◆ Work order: Only the lines below starting at the one containing "Step 2: D-4'-Phosphopantothenate" and ending at the one containing "Step 4: Pantetheine" belong in the answer, each copied exactly.

◆ Saved entries:
====================
[Coenzyme A biosynthesis, pantothenate => CoA (module M00120, complete in this genome)]
Step 1: Pantothenate => D-4'-Phosphopantothenate. ATP + Pantothenate <=> ADP + D-4'-Phosphopantothenate (R03018, EC 2.7.1.33). Catalysed by type I pantothenate kinase: coaA (PANA_0208).
Step 2: D-4'-Phosphopantothenate => (R)-4'-Phosphopantothenoyl-L-cysteine. CTP + D-4'-Phosphopantothenate + L-Cysteine <=> CMP + Diphosphate + (R)-4'-Phosphopantothenoyl-L-cysteine (R04231, EC 6.3.2.5). Catalysed by phosphopantothenoylcysteine decarboxylase / phosphopantothenate---cysteine ligase: coaBC (PANA_3905).
Step 3: (R)-4'-Phosphopantothenoyl-L-cysteine => Pantetheine 4'-phosphate. (R)-4'-Phosphopantothenoyl-L-cysteine <=> Pantetheine 4'-phosphate + CO2 (R03269, EC 4.1.1.36). Catalysed by phosphopantothenoylcysteine decarboxylase / phosphopantothenate---cysteine ligase: coaBC.
Step 4: Pantetheine 4'-phosphate => Dephospho-CoA. ATP + Pantetheine 4'-phosphate <=> Diphosphate + Dephospho-CoA (R03035, EC 2.7.7.3). Catalysed by pantetheine-phosphate adenylyltransferase: coaD (PANA_3900).
Step 5: Dephospho-CoA => CoA. ATP + Dephospho-CoA <=> ADP + CoA (R00130, EC 2.7.1.24). Catalysed by dephospho-CoA kinase: coaE (PANA_0731).

[Biotin biosynthesis, pimeloyl-ACP/CoA => biotin (module M00123, complete in this genome)]
Step 1: Pimeloyl-[acyl-carrier protein] => 8-Amino-7-oxononanoate. Pimeloyl-[acyl-carrier protein] + L-Alanine <=> 8-Amino-7-oxononanoate + Acyl-carrier protein + CO2 (R10124, EC 2.3.1.47). Catalysed by 8-amino-7-oxononanoate synthase: bioF (PANA_1215).
Step 2: New starting compound: Pimeloyl-CoA => 8-Amino-7-oxononanoate. Pimeloyl-CoA + L-Alanine <=> 8-Amino-7-oxononanoate + CoA + CO2 (R03210, EC 2.3.1.47). Catalysed by 8-amino-7-oxononanoate synthase: bioF.
Step 3: 8-Amino-7-oxononanoate => 7,8-Diaminononanoate. S-Adenosyl-L-methionine + 8-Amino-7-oxononanoate <=> S-Adenosyl-4-methylthio-2-oxobutanoate + 7,8-Diaminononanoate (R03231, EC 2.6.1.62). Catalysed by adenosylmethionine---8-amino-7-oxononanoate aminotransferase: bioA (PANA_1213).
Step 4: 7,8-Diaminononanoate => Dethiobiotin. ATP + 7,8-Diaminononanoate + CO2 <=> ADP + Orthophosphate + Dethiobiotin (R03182, EC 6.3.3.3). Catalysed by dethiobiotin synthetase: bioD (PANA_1217), ynfK (PANA_1974).
Step 5: Dethiobiotin => Biotin. Dethiobiotin + Sulfur donor + 2 S-Adenosyl-L-methionine + 2 e- + 2 H+ <=> Biotin + 2 L-Methionine + 2 5'-Deoxyadenosine (R01078, EC 2.8.1.6). Catalysed by biotin synthase: bioB (PANA_1214).

[Molybdenum cofactor biosynthesis, GTP => molybdenum cofactor (module M00880, complete in this genome)]
Step 1: GTP => (8S)-3',8-Cyclo-7,8-dihydroguanosine 5'-triphosphate. GTP + S-Adenosyl-L-methionine + Reduced acceptor <=> (8S)-3',8-Cyclo-7,8-dihydroguanosine 5'-triphosphate + 5'-Deoxyadenosine + L-Methionine + Acceptor (R09394, EC 4.1.99.22). Catalysed by GTP 3',8-cyclase: moaA (PANA_1221).
Step 2: (8S)-3',8-Cyclo-7,8-dihydroguanosine 5'-triphosphate => Precursor Z. (8S)-3',8-Cyclo-7,8-dihydroguanosine 5'-triphosphate + H2O <=> Precursor Z + Diphosphate (R11372, EC 4.6.1.17). Catalysed by cyclic pyranopterin monophosphate synthase: moaC (PANA_1223).
Step 3: Precursor Z => Molybdopterin. Precursor Z + 2 Thiocarboxy-[sulfur-carrier protein] <=> Molybdopterin + 2 Sulfur-carrier protein (R09395, EC 2.8.1.12). Catalysed by molybdopterin synthase catalytic subunit: moaE (PANA_1225).
Step 4: Molybdopterin => Adenylated molybdopterin. ATP + Molybdopterin <=> Diphosphate + Adenylated molybdopterin (R09726, EC 2.7.7.75). Catalysed by molybdopterin adenylyltransferase: moaB (PANA_1222); molybdopterin adenylyltransferase: mog (PANA_0660).
Step 5: Adenylated molybdopterin => Molybdoenzyme molybdenum cofactor. Adenylated molybdopterin + Molybdate <=> Molybdoenzyme molybdenum cofactor + AMP + H2O (R09735, EC 2.10.1.1). Catalysed by molybdopterin molybdotransferase: moeA (PANA_1294).

[Adenine ribonucleotide biosynthesis, IMP => ADP,ATP (module M00049, complete in this genome)]
Step 1: IMP => N6-(1,2-Dicarboxyethyl)-AMP. GTP + IMP + L-Aspartate <=> GDP + Orthophosphate + N6-(1,2-Dicarboxyethyl)-AMP (R01135, EC 6.3.4.4). Catalysed by adenylosuccinate synthase: purA (PANA_3532).
Step 2: N6-(1,2-Dicarboxyethyl)-AMP => AMP. N6-(1,2-Dicarboxyethyl)-AMP <=> Fumarate + AMP (R01083, EC 4.3.2.2). Catalysed by adenylosuccinate lyase: purB (PANA_1513).
Step 3: AMP => ADP. ATP + AMP <=> 2 ADP (R00127, EC 2.7.4.3). Catalysed by adenylate kinase: adk (PANA_1034).
Step 4: ADP => ATP. ATP + NDP <=> ADP + Nucleoside triphosphate (R00331, EC 2.7.4.6). Catalysed by nucleoside-diphosphate kinase: ndk.

[Lipoic acid biosynthesis, plants and bacteria, octanoyl-ACP => dihydrolipoyl-E2/H (module M00881, complete in this genome)]
Step 1: Octanoyl-[acp] => [Lipoyl-carrier protein E2]-N6-octanoyl-L-lysine. Octanoyl-[acp] + Lipoyl-carrier protein E2 <=> [Lipoyl-carrier protein E2]-N6-octanoyl-L-lysine + Acyl-carrier protein (R12427, EC 2.3.1.181). Catalysed by lipoyl(octanoyl) transferase: lipB (PANA_1119).
Step 2: [Lipoyl-carrier protein E2]-N6-octanoyl-L-lysine => Enzyme N6-(dihydrolipoyl)lysine. [Lipoyl-carrier protein E2]-N6-octanoyl-L-lysine + [Fe-S] cluster scaffold protein carrying a [4Fe-4S]2+ cluster + 2 S-Adenosyl-L-methionine + 2 Reduced [2Fe-2S] ferredoxin + 8 H+ <=> Enzyme N6-(dihydrolipoyl)lysine + [Fe-S] cluster scaffold protein + 2 Hydrogen sulfide + 4 Fe2+ + 2 L-Methionine + 2 5'-Deoxyadenosine + 2 Oxidized [2Fe-2S] ferredoxin (R12423, EC 2.8.1.8). Catalysed by lipoyl synthase: lipA (PANA_1118).
Step 3: From the substrate of step 1: Octanoyl-[acp] => [Glycine cleavage system H]-N6-octanoyl-L-lysine. Octanoyl-[acp] + Glycine cleavage system H <=> [Glycine cleavage system H]-N6-octanoyl-L-lysine + Acyl-carrier protein (R12428, EC 2.3.1.181). Catalysed by lipoyl(octanoyl) transferase: lipB.
Step 4: [Glycine cleavage system H]-N6-octanoyl-L-lysine => Dihydrolipoylprotein. [Glycine cleavage system H]-N6-octanoyl-L-lysine + [Fe-S] cluster scaffold protein carrying a [4Fe-4S]2+ cluster + 2 S-Adenosyl-L-methionine + 2 Reduced [2Fe-2S] ferredoxin + 8 H+ <=> Dihydrolipoylprotein + [Fe-S] cluster scaffold protein + 2 Hydrogen sulfide + 4 Fe2+ + 2 L-Methionine + 2 5'-Deoxyadenosine + 2 Oxidized [2Fe-2S] ferredoxin (R12424, EC 2.8.1.8). Catalysed by lipoyl synthase: lipA.

[Glutathione biosynthesis, glutamate => glutathione (module M00118, complete in this genome)]
Step 1: L-Glutamate => gamma-L-Glutamyl-L-cysteine. ATP + L-Glutamate + L-Cysteine <=> ADP + Orthophosphate + gamma-L-Glutamyl-L-cysteine (R00894, EC 6.3.2.2). Catalysed by glutamate---cysteine ligase: gshA (PANA_3028).
Step 2: gamma-L-Glutamyl-L-cysteine => Glutathione. ATP + gamma-L-Glutamyl-L-cysteine + Glycine <=> ADP + Orthophosphate + Glutathione (R00497, EC 6.3.2.3). Catalysed by glutathione synthase: gshB (PANA_3216).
====================
◆ Output for this task:
Step 2: D-4'-Phosphopantothenate => (R)-4'-Phosphopantothenoyl-L-cysteine. CTP + D-4'-Phosphopantothenate + L-Cysteine <=> CMP + Diphosphate + (R)-4'-Phosphopantothenoyl-L-cysteine (R04231, EC 6.3.2.5). Catalysed by phosphopantothenoylcysteine decarboxylase / phosphopantothenate---cysteine ligase: coaBC (PANA_3905).
Step 3: (R)-4'-Phosphopantothenoyl-L-cysteine => Pantetheine 4'-phosphate. (R)-4'-Phosphopantothenoyl-L-cysteine <=> Pantetheine 4'-phosphate + CO2 (R03269, EC 4.1.1.36). Catalysed by phosphopantothenoylcysteine decarboxylase / phosphopantothenate---cysteine ligase: coaBC.
Step 4: Pantetheine 4'-phosphate => Dephospho-CoA. ATP + Pantetheine 4'-phosphate <=> Diphosphate + Dephospho-CoA (R03035, EC 2.7.7.3). Catalysed by pantetheine-phosphate adenylyltransferase: coaD (PANA_3900).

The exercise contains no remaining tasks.